A Black Cat

by Pat Pujolas

And then, and then, and then! After all that, this. After all that bullshit with her Dad, the Associate Principal, the idiotic counselor, and that psychotic police officer, after all that, this: a dead black cat. Blocking her path! Right in the middle of the street!

A black cat! And all the bad ju-ju that goes along with it. Witches and goblins. Superstitions, curses, and for some reason, Egypt. There couldn't be a worse omen. Not today.

Kayla parks the car in a driveway; gets out. What is it that compels her to take a closer look? She's seen dead animals before in Martinelli's biology class; no, there's something strange about this cat's body or the vague steam rising from it—-something calling to her for help.

As she approaches, the first detail that etches into her memory is the tail. It's been skinned. The force of a car's tire must have torn off the muscle and fur entirely; because the remainder of the cat's shiny black pelt is intact, almost perfect, but with a bony skeleton tail tacked on.

She crouches down; the skull has been crushed; mercifully. This cat died instantly, Kayla thinks. One of the eyeballs has been forced out through the socket; the glassy white orb seems fake; it sits atop the cat's skull like a child's bouncy ball; lifeless; inert.
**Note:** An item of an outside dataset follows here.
Gene lists read by software from the paper's tables and supplementary files (Rummagene). Names were converted to human gene symbols, whatever the organism studied; row order is not kept.

Genes (372): A1BG, A2M, ABCB1, ABCB11, ABCB5, ABCC1, ABCC2, ABCC4, ABCG2, ACE, ACE2, ACP5, ADK, ADRB2, AGT, AGTR1, AHSG, AKR1C1, AKR1C2, AKR1C3, AKR1C4, AKR1D1, ALB, ALDOA, ALKBH2, ALKBH3, ANXA1, AOX1, APCS, APLP1, APLP2, APOA1, APOA2, APOA4, APOBR, APOC1, APOC3, APOE, APOL1, APP, ASPA, ATF5, BBOX1, BCL2, BCL2L11, BDKRB1, BDKRB2, BGLAP, BMP7, BRCC3, C1QB, C1QC, C1S, C3, C4BPA, C4BPB, C5, C8A, C8B, C8G, CA1, CAMK1D, CARD16, CASP1, CCS, CD58, CD69, CES1, CFB, CFH, CFI, CHUK, CLU, CMPK1, CP, CPN1, CPN2, CRHR1, CRISPLD2, CTLA4, CTNNB1, CTSA, CXCL12, CYB5R3, CYBA, CYP11B1, CYP11B2, CYP17A1, CYP1A1, CYP1A2, CYP1B1, CYP24A1, CYP27B1, CYP2A6, CYP2B6, CYP2C19, CYP2C8, CYP2C9, CYP2D6, CYP2E1, CYP2R1, CYP3A4, CYP3A43, CYP3A5, CYP3A7, CYP4A11, DAND5, DBH, DCD, DNAAF9, DOK5, DROSHA, DSP, EDNRA, EEF1A1, EGFR, EGLN1, EGLN2, EGLN3, ENO1, EPHX1, ESR1, F10, F12, F13B, F2, FCER2, FCGR1A, FCGR2A, FCGR2B, FCGR3A, FCGR3B, FCN3, FGA, FGF1, FGF19, FGF2, FGF4, FGFR1, FGFR2, FGFR4, FHIT, FMO1, FMO3, FN1, FTO, G6PD, GABRB3, GALNT18, GAPDHS, GAPVD1, GATA3, GC, GLCCI1, GLRA1, GLRA3, GLUL, GRIN1, GRIN2A, GRIN2B, GRIN2D, GRIN3A, GSN, GSS, GSTA1, GSTA2, GSTM1, HBA1, HBB, HDAC1, HDAC4, HDAC8, HGF, HINT1, HLA-A, HLA-B, HLA-C, HLA-DQA1, HLA-DRB1, HMGB1, HPR, HPSE, HRNR, HSD11B1, HSD11B2, IFIT1, IFNAR1, IFNAR2, IFNL3, IGFALS, IKBKB, IL18, IL1R1, IL21R, IL3, IL6, IL6R, IMPDH1, IMPDH2, INS, IRF6, ITIH1, ITIH2, ITIH3, ITIH4, ITPA, JAK1, JAK2, JAK3, JCHAIN, JUP, KCNH2, KDM5D, KDR, KIRREL2, KLKB1, KNG1, KRT1, KRT10, KRT14, KRT16, KRT2, KRT5, KRT6A, KRT9, LDLR, LRP5, LTA4H, MDM2, MGMT, MICB, MMP2, MMP9, MPG, MPO, MT1A, MT2A, MT3, MTHFR, MTR, NCF4, NEU1, NEU2, NFATC1, NME1, NOS2, NOS3, NPHS1, NR0B1, NR1I2, NR3C1, NR3C2, NT5C2, OAS1, OASL, OGFOD1, OGFOD2, ORM1, ORM2, P3H1, P3H2, P4HA1, P4HB, P4HTM, PADI4, PAM, PARP1, PCGF3, PDCD6, PDIA3, PF4, PGLYRP2, PHYH, PLOD1, PLOD2, PLOD3, PNPT1, PON1, PRDX1, PSPH, PTH, PTH1R, PTK2B, PYGL, PZP, RORA, S100A2, S100A7, S100A8, S100A9, SCARB1, SELP, SEMG1, SERPINA1, SERPINA3, SERPINA4, SERPINA6, SERPINA7, SERPINC1, SERPIND1, SERPINE1, SHBG, SIVA1, SLC10A1, SLC15A1, SLC15A2, SLC19A1, SLC22A1, SLC22A11, SLC22A12, SLC22A2, SLC22A4, SLC22A6, SLC22A7, SLC22A8, SLC23A1, SLC23A2, SLC28A2, SLC28A3, SLC29A1, SLC2A1, SLC2A3, SLC2A4, SLC2A9, SLC47A1, SLC47A2, SLC6A4, SLC7A11, SLCO1A2, SLCO1B1, SLCO1B3, SLCO2B1, SLCO4C1, SOCS3, SOD1, STK39, TF, TLR7, TLR9, TMLHE, TNF, TOLLIP, TOMM40, TOP2A, TP53, TP73, TPI1, TPMT, TTR, TUBB, TUFM, TYMS, UGT1A1, UGT1A10, UGT1A3, UGT1A4, UGT1A6, UGT1A7, UGT1A8, UGT1A9, UGT2B15, UGT2B17, UGT2B4, UGT2B7, UTRN, VDR, VEGFA, VTN, XDH, ZNF432, ZNF697, ZSCAN25
Column: 13167_2021_247_MOESM7_ESM.xlsx-Sheet1-Unnamed_1
Caption: could carry at least 1 homozygous potentially deleterious allele in 1% of patients (Table **S5**)  (XLSX 63 kb)

Paper: PMC8283099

Kayla thinks about taking a picture; posting it. Her friends would call it grotesque, disgusting; but there is something beautiful here, something poignant, though she can't quite explain it.
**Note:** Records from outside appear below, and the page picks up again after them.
Gene lists read by software from the paper's tables and supplementary files (Rummagene). Names were converted to human gene symbols, whatever the organism studied; row order is not kept.

Genes (8): SCN10A SCN1A SCN2A SCN3A SCN4A SCN5A SCN8A SCN9A
Column: aws225.nxml--Channel
Caption: The nine different VGSC α-subunits are differentially expressed (**Table 1**)  Expression patterns in relation to known effects of human and mouse mutants of VGSCsSCN1ASCN2ASCN3ASCN4ASCN5ASCN8ASCN9ASCN10ASCN11ASCN7ASCN1BSCN2BSCN3BSCN4B

Genes (14): SCN10A SCN11A SCN1A SCN1B SCN2A SCN2B SCN3A SCN3B SCN4A SCN4B SCN5A SCN7A SCN8A SCN9A
Column: aws225.nxml--Gene

Paper: PMC3437034
Gene lists read by software from the paper's tables and supplementary files (Rummagene). Names were converted to human gene symbols, whatever the organism studied; row order is not kept.

Genes (13): ATXN3, BAP1, JOSD1, JOSD2, MINDY1, UCHL1, UCHL3, UCHL5, USP11, USP12, USP19, USP46, USP47
Column: 41467_2026_76751_MOESM4_ESM.xlsx-Fig_2G_and_Supp_Fig_3_MALDI-Unnamed_18

Genes (14): OTUD6A, OTUD6B, USP13, USP14, USP22, USP26, USP29, USP3, USP33, USP35, USP39, USP40, USP48, ZUP1
Column: 41467_2026_76751_MOESM4_ESM.xlsx-Fig_2G_and_Supp_Fig_3_MALDI-Unnamed_25

Genes (9): ACTMAP, EMC8, EMC9, GUCD1, MINDY4, MPND, MYSM1, OTUD7B, USP51
Column: 41467_2026_76751_MOESM4_ESM.xlsx-Fig_2G_and_Supp_Fig_3_MALDI-Unnamed_34

Genes (8): ATXN3, PRPS1, PRPS1L1, PRPS2, SH2D3C, USP11, USP30, USP5
Column: 41467_2026_76751_MOESM4_ESM.xlsx-Fig_2G_and_Supp_Fig_3_MALDI-Unnamed_41

Paper: PMC13572447
Paper: PMC3581512
Source: Rummagene, which extracts columns of genes from supplementary tables. Genes are given as human symbols even where the study used another organism, and not in the table's order.

Column: pone.0057662.pdf-1-Gene
Genes (24): PON3, CAPS, JDP2, PALLD, DSTN, BCHE, GPC3, HNRNPH1, SLC1A2, ABCC11, KYAT1, MPND, GATM, CYP2E1, GAPDH, B2M, APOA1, GDF15, RPS19, RPS5, SERPINA7, HAMP, KIFC2, MPC2

Column: pone.0057662.pdf-3-ACBP
Genes (6): WEE1, GPC3, PALLD, KYAT1, HAMP, VCAM1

 Where is Martinelli when you need him?

Then she sees it; notices it. A thin pink leather collar, almost hidden by the thick black fur. Somebody owns this cat. Loves this cat. And she can't allow that person or persons to see their pet like this. Empathy. Her greatest strength; her greatest weakness.

Kayla trots back to her car, dumps out the wrappers from a plastic Taco Bell bag, then waits; a series of cars drive past, swerving to avoid the black cat.

She wraps the Taco Bell bag around the cat's body and lifts; it's soft, flexible, and surprisingly heavy; the carcass is not warm but not cold either; the animal's body heat is still dissipating, moving from a warmer system to a cooler one.

Kayla ties shut the plastic bag and opens the passenger side door; she gently places the cat's body on the floor mat. A few more cars speed by; their drivers oblivious; talking on the phone; texting.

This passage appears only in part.